▶ Task statement:
If a line below contains the string "forming", return that line.

======== Recorded information ========

1. acetaldehyde:NAD+ oxidoreductase (CoA-acetylating), EC 1.2.1.10
   NAD + CoA + Acetaldehyde <-> H+ + NADH + Acetyl-CoA  (cytosol)
   Genes: NP_414885.1 or NP_416950.1
2. butanal:NAD+ oxidoreductase (CoA-acylating), EC 1.2.1.57
   NAD + CoA + Butanal <-> H+ + NADH + Butyryl-CoA  (cytosol)
   Genes: NP_414885.1 or NP_415757.1 or NP_416950.1
Subsystem: triethylamine degradation

1. acetaldehyde:NAD+ oxidoreductase (CoA-acetylating), EC 1.2.1.10
   NAD + CoA + Acetaldehyde <-> H+ + NADH + Acetyl-CoA  (cytosol)
   Genes: NP_414885.1 or NP_416950.1
2. butanal:NAD+ oxidoreductase (CoA-acylating), EC 1.2.1.57
   NAD + CoA + Butanal <-> H+ + NADH + Butyryl-CoA  (cytosol)
   Genes: NP_414885.1 or NP_415757.1 or NP_416950.1
Subsystem: sulfoacetaldehyde degradation IV

1. Acetate:CoA ligase (ADP-forming), EC 6.2.1.13
   ATP + CoA + Acetate <-> Phosphate + ADP + Acetyl-CoA  (cytosol)
   Genes: NP_417079.1
2. Propanoate:CoA ligase (ADP-forming), EC 6.2.1.13
   ATP + CoA + Propionate <-> Phosphate + ADP + Propionyl-CoA  (cytosol)
   Genes: NP_417079.1
Subsystem: acetate and ATP formation from acetyl-CoA II

1. acetyl-CoA:phosphate acetyltransferase, EC 2.3.1.8
   Phosphate + Acetyl-CoA <-> CoA + Acetylphosphate  (cytosol)
   Genes: NP_416800.1 or NP_416953.1
2. ATP:acetate phosphotransferase, EC 2.7.2.15, 2.7.2.1
   ATP + Acetate <-> ADP + Acetylphosphate  (cytosol)
   Genes: NP_416799.1 or NP_416956.1 or NP_417585.2
Subsystem: acetate and ATP formation from acetyl-CoA I

1. acetyl-CoA:phosphate acetyltransferase, EC 2.3.1.8
   Phosphate + Acetyl-CoA <-> CoA + Acetylphosphate  (cytosol)
   Genes: NP_416800.1 or NP_416953.1
2. acetyl-phosphate:sulfite S-acetyltransferase (acyl-phosphate hydrolysing, 2-oxoethyl-forming), EC 2.3.3.15, 4.4.1.12
   Phosphate + Sulfoacetaldehyde -> Acetylphosphate + Sulfite  (cytosol)
   Genes: YP_025294.2
Subsystem: sulfoacetaldehyde degradation I

1. acetyl-CoA:phosphate acetyltransferase, EC 2.3.1.8
   Phosphate + Acetyl-CoA <-> CoA + Acetylphosphate  (cytosol)
   Genes: NP_416800.1 or NP_416953.1
2. ATP:acetate phosphotransferase, EC 2.7.2.15, 2.7.2.1
   ATP + Acetate <-> ADP + Acetylphosphate  (cytosol)
   Genes: NP_416799.1 or NP_416956.1 or NP_417585.2
Subsystem: pyruvate fermentation to acetate II

1. acetyl-CoA:phosphate acetyltransferase, EC 2.3.1.8
   Phosphate + Acetyl-CoA <-> CoA + Acetylphosphate  (cytosol)
   Genes: NP_416800.1 or NP_416953.1
2. acetyl-phosphate:sulfite S-acetyltransferase (acyl-phosphate hydrolysing, 2-oxoethyl-forming), EC 2.3.3.15, 4.4.1.12
   Phosphate + Sulfoacetaldehyde -> Acetylphosphate + Sulfite  (cytosol)
   Genes: YP_025294.2
Subsystem: sulfolactate degradation II

1. Acetyl-CoA:acetyl-CoA C-acetyltransferase, EC 2.3.1.16, 2.3.1.9
   2 Acetyl-CoA <-> CoA + Acetoacetyl-CoA  (cytosol)
   Genes: NP_415915.1 or NP_416728.1 or NP_416844.1 or NP_417321.2 or YP_026272.1
2. butanoyl-CoA:acetyl-CoA C-butanoyltransferase, EC 2.3.1.16, 2.3.1.9
   Acetyl-CoA + Butyryl-CoA <-> CoA + 3-Oxohexanoyl-CoA  (cytosol)
   Genes: NP_415915.1 or NP_416728.1 or NP_416844.1 or NP_417321.2 or YP_026272.1
Subsystem: polyhydroxybutanoate biosynthesis

1. L-Glutamate:NAD+ oxidoreductase (deaminating), EC 1.4.1.3
   H2O + NAD + L-Glutamate <-> H+ + NH3 + NADH + 2-Oxoglutarate  (cytosol)
   Genes: NP_416275.1
Subsystem: L-glutamate degradation I

1. L-Glutamate:NAD+ oxidoreductase (deaminating), EC 1.4.1.3
   H2O + NAD + L-Glutamate <-> H+ + NH3 + NADH + 2-Oxoglutarate  (cytosol)
   Genes: NP_416275.1
2. L-Glutamate:NADP+ oxidoreductase (deaminating), EC 1.4.1.4
   H2O + NADP + L-Glutamate <-> H+ + NH3 + NADPH + 2-Oxoglutarate  (cytosol)
   Genes: (NP_416963.1 or NP_417363.2 or NP_417680.1) and NP_417679.2
Subsystem: L-glutamate biosynthesis II

1. L-Glutamate:NAD+ oxidoreductase (deaminating), EC 1.4.1.3
   H2O + NAD + L-Glutamate <-> H+ + NH3 + NADH + 2-Oxoglutarate  (cytosol)
   Genes: NP_416275.1
2. L-Glutamate:NADP+ oxidoreductase (deaminating), EC 1.4.1.4
   H2O + NADP + L-Glutamate <-> H+ + NH3 + NADPH + 2-Oxoglutarate  (cytosol)
   Genes: (NP_416963.1 or NP_417363.2 or NP_417680.1) and NP_417679.2
Subsystem: L-glutamate degradation X

1. L-Glutamate:NAD+ oxidoreductase (deaminating), EC 1.4.1.3
   H2O + NAD + L-Glutamate <-> H+ + NH3 + NADH + 2-Oxoglutarate  (cytosol)
   Genes: NP_416275.1
Subsystem: ethene biosynthesis IV (engineered)

1. L-Glutamate:NADP+ oxidoreductase (deaminating), EC 1.4.1.4
   H2O + NADP + L-Glutamate <-> H+ + NH3 + NADPH + 2-Oxoglutarate  (cytosol)
   Genes: (NP_416963.1 or NP_417363.2 or NP_417680.1) and NP_417679.2
Subsystem: L-glutamate biosynthesis III

1. 5-oxo-L-proline amidohydrolase (ATP-hydrolysing), EC 3.5.2.9
   2 H2O + ATP + 5-Oxoproline -> Phosphate + H+ + ADP + L-Glutamate  (cytosol)
   Genes: NP_415241.1
Subsystem: 5-oxo-L-proline metabolism

1. L-Glutamine amidohydrolase, EC 6.3.5.5, 2.7.2.9
   H2O + L-Glutamine -> NH3 + L-Glutamate  (cytosol)
   Genes: NP_414573.1 and NP_414574.1 and NP_416527.1
2. D-Glutamine amidohydrolase, EC 3.5.1.38, 3.5.1.2
   H2O + D-Glutamine -> NH3 + D-Glutamate  (cytosol)
   Genes: NP_416527.1
Subsystem: L-glutamine degradation I

1. L-Glutamine amidohydrolase, EC 6.3.5.5, 2.7.2.9
   H2O + L-Glutamine -> NH3 + L-Glutamate  (cytosol)
   Genes: NP_414573.1 and NP_414574.1 and NP_416527.1
2. D-Glutamine amidohydrolase, EC 3.5.1.38, 3.5.1.2
   H2O + D-Glutamine -> NH3 + D-Glutamate  (cytosol)
   Genes: NP_416527.1
Subsystem: L-glutamate biosynthesis I

1. L-Alanine:2-oxoglutarate aminotransferase, EC 2.6.1.2
   2-Oxoglutarate + L-Alanine <-> Pyruvate + L-Glutamate  (cytosol)
   Genes: NP_416793.1
Subsystem: L-alanine biosynthesis II

1. 2,5-dioxopentanoate:NADP+ 5-oxidoreductase, EC 1.2.1.3, 1.1.1.70
   H2O + NADP + 2,5-Dioxopentanoate <-> 2 H+ + NADPH + 2-Oxoglutarate  (cytosol)
   Genes: NP_414846.1 or NP_415816.1 or NP_415903.4 or NP_415933.1 or NP_415961.1 or NP_416042.2 or NP_416260.1 or NP_417147.1 or NP_418045.4
Subsystem: trans-4-hydroxy-L-proline degradation II

1. 2,5-dioxopentanoate:NADP+ 5-oxidoreductase, EC 1.2.1.3, 1.1.1.70
   H2O + NADP + 2,5-Dioxopentanoate <-> 2 H+ + NADPH + 2-Oxoglutarate  (cytosol)
   Genes: NP_414846.1 or NP_415816.1 or NP_415903.4 or NP_415933.1 or NP_415961.1 or NP_416042.2 or NP_416260.1 or NP_417147.1 or NP_418045.4
2. L-Arabinonate hydro-lyase, EC 4.2.1.25
   L-Arabinonate -> H2O + 2-Dehydro-3-deoxy-L-pentonate  (cytosol)
   Genes: YP_026248.1
Subsystem: L-arabinose degradation III

1. 5-Dehydro-4-deoxy-D-glucarate hydro-lyase (decarboxylating), EC 4.2.1.41
   H+ + 5-Dehydro-4-deoxy-D-glucarate -> H2O + CO2 + 2,5-Dioxopentanoate  (cytosol)
2. 2,5-dioxopentanoate:NADP+ 5-oxidoreductase, EC 1.2.1.3, 1.1.1.70
   H2O + NADP + 2,5-Dioxopentanoate <-> 2 H+ + NADPH + 2-Oxoglutarate  (cytosol)
   Genes: NP_414846.1 or NP_415816.1 or NP_415903.4 or NP_415933.1 or NP_415961.1 or NP_416042.2 or NP_416260.1 or NP_417147.1 or NP_418045.4
Subsystem: D-galacturonate degradation II

1. 5-Dehydro-4-deoxy-D-glucarate hydro-lyase (decarboxylating), EC 4.2.1.41
   H+ + 5-Dehydro-4-deoxy-D-glucarate -> H2O + CO2 + 2,5-Dioxopentanoate  (cytosol)
2. 2,5-dioxopentanoate:NADP+ 5-oxidoreductase, EC 1.2.1.3, 1.1.1.70
   H2O + NADP + 2,5-Dioxopentanoate <-> 2 H+ + NADPH + 2-Oxoglutarate  (cytosol)
   Genes: NP_414846.1 or NP_415816.1 or NP_415903.4 or NP_415933.1 or NP_415961.1 or NP_416042.2 or NP_416260.1 or NP_417147.1 or NP_418045.4
Subsystem: D-glucuronate degradation II

1. 2,5-dioxopentanoate:NADP+ 5-oxidoreductase, EC 1.2.1.3, 1.1.1.70
   H2O + NADP + 2,5-Dioxopentanoate <-> 2 H+ + NADPH + 2-Oxoglutarate  (cytosol)
   Genes: NP_414846.1 or NP_415816.1 or NP_415903.4 or NP_415933.1 or NP_415961.1 or NP_416042.2 or NP_416260.1 or NP_417147.1 or NP_418045.4
Subsystem: L-lyxonate degradation

1. 2,5-dioxopentanoate:NADP+ 5-oxidoreductase, EC 1.2.1.3, 1.1.1.70
   H2O + NADP + 2,5-Dioxopentanoate <-> 2 H+ + NADPH + 2-Oxoglutarate  (cytosol)
   Genes: NP_414846.1 or NP_415816.1 or NP_415903.4 or NP_415933.1 or NP_415961.1 or NP_416042.2 or NP_416260.1 or NP_417147.1 or NP_418045.4
2. D-Xylonate hydro-lyase, EC 4.2.1.82
   D-Xylonate -> H2O + 2-Dehydro-3-deoxy-D-xylonate  (cytosol)
   Genes: NP_414803.1 or NP_418717.1
Subsystem: D-xylose degradation V

1. oxalate:oxygen oxidoreductase, EC 1.2.3.4
   2 H+ + O2 + Oxalate -> 2 CO2 + H2O2  (cytosol)
   Genes: NP_418188.1
Subsystem: oxalate degradation IV

1. UDP-glucose:NAD+ 6-oxidoreductase, EC 1.1.1.22
   H2O + 2 NAD + UDP-glucose <-> 3 H+ + 2 NADH + UDPglucuronate  (cytosol)
   Genes: NP_416532.1
Subsystem: UDP-alpha-D-glucuronate biosynthesis (from UDP-glucose)

1. UDP-glucose:NAD+ 6-oxidoreductase, EC 1.1.1.22
   H2O + 2 NAD + UDP-glucose <-> 3 H+ + 2 NADH + UDPglucuronate  (cytosol)
   Genes: NP_416532.1
2. UDP-N-acetyl-D-glucosamine 4-epimerase, EC 5.1.3.2
   UDP-N-acetylglucosamine <-> UDP-N-acetyl-D-galactosamine  (cytosol)
   Genes: NP_415280.3
Subsystem: teichuronic acid biosynthesis (B. subtilis 168)

1. ATP:acetate phosphotransferase, EC 2.7.2.15, 2.7.2.1
   ATP + Acetate <-> ADP + Acetylphosphate  (cytosol)
   Genes: NP_416799.1 or NP_416956.1 or NP_417585.2
Subsystem: glycine degradation (Stickland reaction)

1. Phosphonoacetate phosphonohydrolase, EC 3.11.1.2
   H2O + Fosfonet -> Phosphate + Acetate  (cytosol)
   Genes: NP_418532.1
Subsystem: phosphonoacetate degradation

1. L-Alanine:glyoxylate aminotransferase, EC 2.6.1.44
   Glyoxalate + L-Alanine -> Pyruvate + Glycine  (cytosol)
   Genes: NP_415818.1 or NP_417148.1 or YP_026169.1
Subsystem: glycine biosynthesis III

1. alanine racemase, EC 5.1.1.10, 5.1.1.1
   L-Alanine <-> D-Alanine  (cytosol)
   Genes: NP_415708.1 or NP_417317.1 or NP_418477.1
Subsystem: L-alanine degradation I

1. alanine racemase, EC 5.1.1.10, 5.1.1.1
   L-Alanine <-> D-Alanine  (cytosol)
   Genes: NP_415708.1 or NP_417317.1 or NP_418477.1
Subsystem: ansatrienin biosynthesis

========

▶ Answer below:
1. Acetate:CoA ligase (ADP-forming), EC 6.2.1.13
2. Propanoate:CoA ligase (ADP-forming), EC 6.2.1.13
2. acetyl-phosphate:sulfite S-acetyltransferase (acyl-phosphate hydrolysing, 2-oxoethyl-forming), EC 2.3.3.15, 4.4.1.12
2. acetyl-phosphate:sulfite S-acetyltransferase (acyl-phosphate hydrolysing, 2-oxoethyl-forming), EC 2.3.3.15, 4.4.1.12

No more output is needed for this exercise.